Seit zwei Jahren ist Ute W. Gottschall beim Laufenburger ­Rehmann-Museums als Museumsleiterin tätig. Nun verlässt sie das Museum bereits wieder, um sich anderen Aufgaben zu widmen. «Man muss immer  ­offen sein für Neues», so Gottschall gegenüber der AZ. «Ich werde bei verschiedenen Kunstprojekten mit internationaler Ausrichtung tätig sein.»

Neue Projekte mit ­internationaler Ausrichtung

Zusammen mit dem engagierten Team könne sie auf zwei Jahre interessante Zusammenarbeit mit unterschiedlichen Künstlern und Menschen zurückblicken, so Gottschall. Wie die scheidende Museumsleiterin weiter ausführt, wird sie die aktuelle Ausstellung, «Hans ­Josephsohn – Schaffen», deren Finissage am 9.Februar stattfindet noch zu Ende begleiten. ­Diese Ausstellung sei auch einer ihrer Höhepunkte in der Zeit in Laufenburg gewesen, so Gottschall. Nicht zuletzt, «weil wir in Rahmenveranstaltungen auch kulturhistorische Themen aufnehmen konnten». Ein persönliches Anliegen sei ihr auch die kommende Ausstellung «Frida im Fluss» gewesen. Es sei ein kulturinklusives Projekt, bei dem «fantastische Bilder» von Menschen mit einer geistigen Behinderung gezeigt werden, so Gottschall. «Ich bin froh, dass es gelungen ist, dieses Projekt zu initiieren, dessen Realisierung ich nun weitergeben darf.»

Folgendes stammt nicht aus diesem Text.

thiosulfate disproportionation IV (rhodanese)

Organism: Oryza sativa japonica
Source: OryzaCyc PMN 17 (computationally predicted pathway/genome database)

Reactions in order:
1. thiosulfate + hydrogen cyanide => 2 H+ + sulfite + thiocyanate (EC 2.8.1.1; THIOSULFATE-SULFURTRANSFERASE-RXN)
   enzyme: thiosulfate sulfurtransferase, encoded by Os02g0157600, Os06g0725000, Os02g0167100, Os02g0102300, Os12g0428000, Os04g0249600, Os12g0608600

Genes (7): Os02g0157600, Os06g0725000, Os02g0167100, Os02g0102300, Os12g0428000, Os04g0249600, Os12g0608600

Identifier: PWY-5350
Pathway class: Thiosulfate Disproportionation
References: PMID 4552952, 6357923, 18685272, 10788330, 37237993, 3480285

Summary:
Supporting evidence for this pathway in Oryza sativa Japonica Group: Enzyme(s) that catalyzes one or more of the key reactions in this pathway were predicted in Oryza sativa Japonica Group. Summary from MetaCyc: General Background The inorganic sulfur compound thiosulfate contains two sulfur atoms: a sulfone-sulfur (oxidation state +V), and a sulfane-sulfur (oxidation state -I). At low pH thiosulfate decomposes spontaneously to sulfite and elemental sulfur [PMID 4552952]. At neutral pH the compound is relatively stable, but several types of bacteria can catalyze its disproportionation in a process in which thiosulfate serves as both an electron donor and an electron acceptor. Several types of enzymes have been described that are able to catalyze the disproportionation of thiosulfate. These enzymes have been differentiated based on the nature of the electron donor: some enzymes require thiols for this purpose, some utilize cytochrome c3, which receives the electrons from molecular hydrogen via a hydrogenase, some accept the electrons from the quinone pool, and some have only been active in vitro when coupled to cyanide. These four classes of enzymes are described in the pathways thiosulfate disproportionation I (thiol-dependent), thiosulfate disproportionation II (cytochrome), thiosulfate disproportionation III (quinone), and thiosulfate disproportionation IV (rhodanese), respectively. About This Pathway Thiosulfate sulfurtransferase is more often referred to by the name rhodanese, from the German word for thiocyanate, "rhodanid". The enzyme catalyzes the transfer of a sulfur atom from suitable sulfur donors to nucleophilic sulfur acceptors. The original description of rhodanese, purified from bovine mitochondria, used thiosulfate and cyanide for this purpose. Rhodanese is a widespread enzyme, and has been detected in many major phyla, both prokaryotic and eukaryotic [PMID 6357923]. Despite its ubiquity, the physiological role of rhodanese has not yet been established unambiguously. It has been suggested that rhodanese is involved in detoxification of cyanide in both mammals [PMID 3073057, 10762072] and bacteria [PMID 18685272]. It has also been proposed that rhodanese, using the dithiol dihydrolipoate as the sulfur acceptor, may act as a sulfur insertase involved in the formation of iron-sulfur clusters in proteins such as ferredoxin [PMID 6430704, 2983992]. Rhodanese performs the reaction by a double displacement formal mechanism. The crystal structure of rhodanese from Azotobacter vinelandii has been determined at 1.8 Å, and the study revealed that the active form of the enzyme contains a persulfide, where a sulfur is attached to the active cysteine residue [PMID 10788330]. Monothiols such as glutathione have been reported to be poor substrates for rhodanese [PMID 14086740, 5333153, 10735872]. However, more recent work has suggested that at least some rhodanese enzymes utilize glutathione as their major sulfur receipient [PMID 37237993]. The distinction between thiosulfate reductase and rhodanese is not always straight forward. For example, Aird et al purified an enzyme from Acinetobacter calcoaceticus that could catalyze either reaction under different conditions [PMID 3480285].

Gottschall ist in ­Rheinfelden weiter tätig

Rudolf Lüscher, seit Anfang Jahr Stiftungsratspräsident der Stiftung Erwin Rehmann, bedauert den Abgang von Gottschall. Die 40-Prozent-Stelle werde nun neu ausgeschrieben, so Lüscher. Das weitere Team um Kurator Tyrone D. Richards bleibe zusammen und für die Zukunft sei schon einiges aufgegleist. So sei etwa bereits eine übernächste, grössere Ausstellung in Planung.

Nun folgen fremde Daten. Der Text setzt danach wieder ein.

Organism: Digitaria exilis
Source: MapMan bin assignment (PLAZA 5.0)

Factor (2):
Dexi6A01G0018480, Dexi6B01G0017200

Ribonuclease (2):
Dexi5A01G0030210, Dexi5B01G0030530

Helicase (2):
Dexi1A01G0026880 Dexi1B01G0025730

Basal factor (2):
Dexi9B01G0002350, Dexi9A01G0002610

Factor (2):
Dexi2A01G0029510, Dexi2B01G0028370

CRS2-CAF factor complexes (3):
Dexi5A01G0007830, Dexi9B01G0032860, Dexi5B01G0008340

MapMan bin: RNA processing > organelle machinery > pre-mRNA splicing > plastidial RNA splicing > group-II intron splicing
Identifier: 16.11.4.1.1
Parent terms: is a RNA processing > organelle machinery > pre-mRNA splicing > plastidial RNA splicing
Child terms with annotated genes: RNA processing > organelle machinery > pre-mRNA splicing > plastidial RNA splicing > group-II intron splicing > splicing factor (PBF2) (2); RNA processing > organelle machinery > pre-mRNA splicing > plastidial RNA splicing > group-II intron splicing > ribonuclease (RNC1) (2); RNA processing > organelle machinery > pre-mRNA splicing > plastidial RNA splicing > group-II intron splicing > RNA helicase (ISE2) (2); RNA processing > organelle machinery > pre-mRNA splicing > plastidial RNA splicing > group-II intron splicing > basal splicing factor (RH3) (2); RNA processing > organelle machinery > pre-mRNA splicing > plastidial RNA splicing > group-II intron splicing > splicing factor (THA8) (2); RNA processing > organelle machinery > pre-mRNA splicing > plastidial RNA splicing > group-II intron splicing > CRS2-CAF splicing factor complexes (3)
# Cytoskeleton organisation > microtubular network > microtubule Tubulin heterodimer formation > gamma-Tubulin Ring Complex (gamma-TuRC) > component GCP4

Organism: Zea mays
Source: MapMan bin assignment (PLAZA 5.0)

Genes assigned to this bin (1):
- LOC100381625 (Gamma-tubulin complex component 4)

Identifier: 20.1.2.1.4
Parent terms: is a Cytoskeleton organisation > microtubular network > microtubule Tubulin heterodimer formation > gamma-Tubulin Ring Complex (gamma-TuRC)
Thhalv10003852m.g, Thhalv10003863m.g, Thhalv10003869m.g, Thhalv10003891m.g, Thhalv10003905m.g, Thhalv10003926m.g, Thhalv10003931m.g, Thhalv10003934m.g, Thhalv10003943m.g, Thhalv10003967m.g, Thhalv10003970m.g, Thhalv10003995m.g, Thhalv10004006m.g, Thhalv10004012m.g, Thhalv10004137m.g, Thhalv10004188m.g, Thhalv10004209m.g, Thhalv10004211m.g, Thhalv10004213m.g, Thhalv10004220m.g, Thhalv10004256m.g, Thhalv10004260m.g, Thhalv10004265m.g, Thhalv10004269m.g, Thhalv10004282m.g,
Thhalv10004321m.g, Thhalv10004336m.g, Thhalv10004340m.g, Thhalv10004358m.g, Thhalv10004388m.g, Thhalv10004401m.g, Thhalv10004522m.g, Thhalv10004547m.g, Thhalv10004575m.g, Thhalv10004582m.g, Thhalv10004604m.g, Thhalv10004626m.g, Thhalv10004636m.g, Thhalv10004640m.g, Thhalv10004663m.g, Thhalv10004676m.g, Thhalv10004678m.g, Thhalv10004692m.g, Thhalv10004693m.g, Thhalv10004703m.g, Thhalv10004709m.g, Thhalv10004752m.g, Thhalv10004765m.g, Thhalv10004788m.g, Thhalv10004798m.g,
Thhalv10004844m.g, Thhalv10004913m.g, Thhalv10004944m.g, Thhalv10004971m.g, Thhalv10004975m.g, Thhalv10004991m.g, Thhalv10004993m.g, Thhalv10004994m.g, Thhalv10005054m.g, Thhalv10005098m.g, Thhalv10005107m.g, Thhalv10005184m.g, Thhalv10005192m.g, Thhalv10005217m.g, Thhalv10005256m.g, Thhalv10005272m.g, Thhalv10005325m.g, Thhalv10005362m.g, Thhalv10005368m.g, Thhalv10005369m.g, Thhalv10005407m.g, Thhalv10005448m.g, Thhalv10005471m.g, Thhalv10005472m.g, Thhalv10005495m.g,
Thhalv10005511m.g, Thhalv10005582m.g, Thhalv10005590m.g, Thhalv10005600m.g, Thhalv10005606m.g, Thhalv10005694m.g, Thhalv10005714m.g, Thhalv10005762m.g, Thhalv10005790m.g, Thhalv10005794m.g, Thhalv10005797m.g, Thhalv10005800m.g, Thhalv10005821m.g, Thhalv10005828m.g, Thhalv10005854m.g, Thhalv10005880m.g, Thhalv10005911m.g, Thhalv10005955m.g, Thhalv10005963m.g, Thhalv10005971m.g, Thhalv10005992m.g, Thhalv10006007m.g, Thhalv10006048m.g, Thhalv10006055m.g, Thhalv10006060m.g,
Thhalv10006080m.g, Thhalv10006098m.g, Thhalv10006114m.g, Thhalv10006115m.g, Thhalv10006127m.g, Thhalv10006139m.g, Thhalv10006150m.g, Thhalv10006173m.g, Thhalv10006188m.g, Thhalv10006204m.g, Thhalv10006216m.g, Thhalv10006266m.g, Thhalv10006323m.g, Thhalv10006348m.g, Thhalv10006361m.g, Thhalv10006363m.g, Thhalv10006389m.g, Thhalv10006410m.g, Thhalv10006440m.g, Thhalv10006450m.g, Thhalv10006458m.g, Thhalv10006482m.g, Thhalv10006499m.g, Thhalv10006502m.g, Thhalv10006526m.g,
Thhalv10006570m.g, Thhalv10006579m.g, Thhalv10006597m.g, Thhalv10006601m.g, Thhalv10006612m.g, Thhalv10006634m.g, Thhalv10006639m.g, Thhalv10006645m.g, Thhalv10006692m.g, Thhalv10006695m.g, Thhalv10006730m.g, Thhalv10006747m.g, Thhalv10006867m.g, Thhalv10006946m.g, Thhalv10006947m.g, Thhalv10006958m.g, Thhalv10006994m.g, Thhalv10007060m.g, Thhalv10007073m.g, Thhalv10007076m.g, Thhalv10007160m.g, Thhalv10007188m.g, Thhalv10007219m.g, Thhalv10007232m.g, Thhalv10007288m.g,
Thhalv10007296m.g, Thhalv10007298m.g, Thhalv10007315m.g, Thhalv10007329m.g, Thhalv10007367m.g, Thhalv10007383m.g, Thhalv10007389m.g, Thhalv10007475m.g, Thhalv10007491m.g, Thhalv10007494m.g, Thhalv10007504m.g, Thhalv10007517m.g, Thhalv10007540m.g, Thhalv10007573m.g, Thhalv10007575m.g, Thhalv10007576m.g, Thhalv10007608m.g, Thhalv10007614m.g, Thhalv10007637m.g, Thhalv10007669m.g, Thhalv10007716m.g, Thhalv10007720m.g, Thhalv10007826m.g, Thhalv10007831m.g, Thhalv10007837m.g,
Thhalv10007867m.g, Thhalv10007923m.g, Thhalv10007930m.g, Thhalv10007966m.g, Thhalv10007968m.g, Thhalv10007994m.g, Thhalv10008025m.g, Thhalv10008043m.g, Thhalv10008051m.g, Thhalv10008074m.g, Thhalv10008116m.g, Thhalv10008121m.g, Thhalv10008133m.g, Thhalv10008200m.g, Thhalv10008209m.g, Thhalv10008278m.g, Thhalv10008298m.g, Thhalv10008353m.g, Thhalv10008467m.g, Thhalv10008472m.g, Thhalv10008478m.g, Thhalv10008484m.g, Thhalv10008502m.g, Thhalv10008513m.g, Thhalv10008549m.g,
Thhalv10008556m.g, Thhalv10008568m.g, Thhalv10008579m.g, Thhalv10008591m.g, Thhalv10008598m.g, Thhalv10008650m.g, Thhalv10008660m.g, Thhalv10008729m.g, Thhalv10008738m.g, Thhalv10008783m.g, Thhalv10008791m.g, Thhalv10008793m.g, Thhalv10008837m.g, Thhalv10008867m.g, Thhalv10008868m.g, Thhalv10008878m.g, Thhalv10008888m.g, Thhalv10008891m.g, Thhalv10008894m.g, Thhalv10008907m.g, Thhalv10008926m.g, Thhalv10008942m.g, Thhalv10008954m.g, Thhalv10008970m.g, Thhalv10008990m.g,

Der Job beim Rehmann-Mu­seum ist nicht Gottschalls einzige Tätigkeit im Fricktal. Seit 1998 ist sie stellvertretende Leiterin und Kuratorin beim Fricktaler Museum in Rheinfelden und dort für das Inventar und die ­Öffentlichkeitsarbeit zuständig. Zudem ist sie Präsidentin der Rheinfelder Neujahrsblatt-­Kommission. Auf diese Tätigkeiten hat ihr Abgang in Laufenburg keinen Einfluss. «Ich werde sie weiter ausüben», so Gottschall.